On Fri, Jan 3, 2014 at 12:26 PM, Roy Marples <[email protected]> wrote:
> On 03/01/2014 16:41, Lluís Batlle i Rossell wrote:
>
>> On Fri, Jan 03, 2014 at 04:36:26PM +0000, Roy Marples wrote:
>>
>
> Can fossil create an archive (tarball, zip file, etc) from a given
>>> artifact id WITHOUT using the web interface?
>>> Something like this is what I need:
>>> $ fossil archive ?ID | bzip2 > distribution-version.tar.bz2
>>>
>>
>> Hi,
>>
>> fossil tarball.
>>
>
> This works well, thanks.
> To use an alternate compression I can simply gunzip | bzip2 as this
> Makefile snippet shows
>
> FOSSILID?= current
>
> dist:
> fossil tarball --name ${DISTPREFIX} ${FOSSILID} ${DISTFILEGZ}
> gunzip -c ${DISTFILEGZ} | bzip2 >${DISTFILE}
> rm ${DISTFILEGZ}
>
Two comments, reading the documentation from
http://fossil-scm.org/index.html/help?cmd=tarball :
(1) It would be nice if fossil tarball could write to stdout as well as to
a specified output file; this way, the creation of $(DISTFILEGZ) as an
explicit temporary file could be avoided. (I'm pretty sure gunzip provides
for accepting input from stdin as well as from an explicit file.)

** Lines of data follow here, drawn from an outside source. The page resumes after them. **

One subsystem of Lactobacillus brevis AG48 (Tjmoutinho/Lactobacillus), a genome-scale metabolic model of Levilactobacillus brevis AG48: 12 reactions and 11 genes.
The model file names no subsystems; reactions are grouped by the subsystem or pathway that their identifiers have in BiGG, VMH, KEGG or MetaCyc.

- H2O + H+ + Creatinine ⇌ NH3 + N-Methylhydantoin in the cytosol. Creatinine iminohydrolase (EC 3.5.4.1, 3.5.4.21), encoded by 1384064_._3_._peg_._1877.
- NH3 + 2,5-Dioxopentanoate → H2O + H+ + 1-Pyrroline-4-hydroxy-2-carboxylate in the cytosol. 1-Pyrroline-4-hydroxy-2-carboxylate aminohydrolase (decyclizing) (EC 3.5.4.22), encoded by 1384064_._3_._peg_._1875.
- L-Glutamate5-semialdehyde → H2O + H+ + 1-Pyrroline-5-carboxylate in the cytosol. L-glutamate 5-semialdehyde dehydratase (spontaneous), no gene assigned.
- NADP + L-Proline ⇌ NADPH + 2 H+ + 1-Pyrroline-5-carboxylate in the cytosol. L-Proline:NADP+ 5-oxidoreductase (EC 1.5.1.2), encoded by 1384064_._3_._peg_._695.
- NAD + L-Proline ⇌ NADH + 2 H+ + 1-Pyrroline-5-carboxylate in the cytosol. L-Proline:NAD+ 5-oxidoreductase (EC 1.5.1.2), encoded by 1384064_._3_._peg_._695.
- H2O + L-Arginine → NH3 + Citrulline in the cytosol. L-Arginine iminohydrolase (EC 3.5.3.6), encoded by (1384064_._3_._peg_._1514 or 1384064_._3_._peg_._518) or (1384064_._3_._peg_._1514 or 1384064_._3_._peg_._518).
- Carbamoylphosphate + N-Acetylornithine → Phosphate + H+ + N-Acetyl-L-citrulline in the cytosol. carbamoyl-phosphate:N2-acetyl-L-ornithine carbamoyltransferase (EC 2.1.3.9), encoded by 1384064_._3_._peg_._2087.
- 2 H2O + 2 H+ + N2-Succinyl-L-arginine → CO2 + 2 NH3 + N2-Succinyl-L-ornithine in the cytosol. N2-succinyl-L-arginine iminohydrolase (decarboxylating) (EC 2.6.1.69, 3.5.3.23), encoded by 1384064_._3_._peg_._1514 or 1384064_._3_._peg_._518.
- H2O + Agmatine → NH3 + N-Carbamoylputrescine in the cytosol. Agmatine iminohydrolase (EC 3.5.3.12), encoded by 1384064_._3_._peg_._1325 or 1384064_._3_._peg_._1327.
- H2O + 4-Guanidinobutanoate ⇌ Urea + GABA in the cytosol. 4-Guanidinobutanoate amidinohydrolase (EC 3.5.3.7), encoded by 1384064_._3_._peg_._1606.
- L-Arginine + GABA ⇌ Ornithine + 4-Guanidinobutanoate in the cytosol. L-Arginine:4-aminobutanoate amidinotransferase (EC 2.1.4.1), encoded by 1384064_._3_._peg_._59.
- Ornithine + Carbamoylphosphate → Phosphate + H+ + Citrulline in the cytosol. Carbamoyl-phosphate:L-ornithine carbamoyltransferase (EC 2.1.3.3), encoded by 1384064_._3_._peg_._1515.

Subsystem: Arginine and proline metabolism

Not having looked at the code or used fossil, I'm not sure if it would be
safe to gave fossil tarball behave this way if the value for OUTPUTFILE was
simply ommitted, or if you would have to specify that a flag (say
--to-stdout perhaps) must be specified if OUTPUTFILE was missing (this, to
avoid breaking existing scripts).
(2) It would be nice if fossil tarball could either (a) output a file only
in .tar format, either in addition to or instead of (tho this latter change
would be backwards incompatible) the existing specified *presumably*
.tar.gz format behavior, and/or (b) if you could specify a compression file
format to be used (for instance, .gz, .bzip2, .7z, etc) and perhaps in some
cases a compression level (some file formats offer multiple compression
levels along a range of "fastest and least compressive" to "slowest and
most compressive").
If you could output in only .tar format, then the use of gunzip could be
avoided. (And if you could output in only .tar format *and* output to
stdout, then you could pipe fossil tarball to bzip2 and avoid the creation
of an explicit temporary file.)
If you could output directly to a specified compression file format, then
the use of bzip2 could be avoided as well; fossil tarball could do it all
itself.
I note that some of these suggestions (2b at a minimum) are obviously
less-traditionally-Unix-natured. However, they'd probably be seen as
desirable by users (or at least less programmer-type users) of other
platforms (e.g. MS Windows, Mac OS/X) where I believe the use of a command
line, etc is far less ingrained.
Thanks for your time. Hope this is of some use, interest.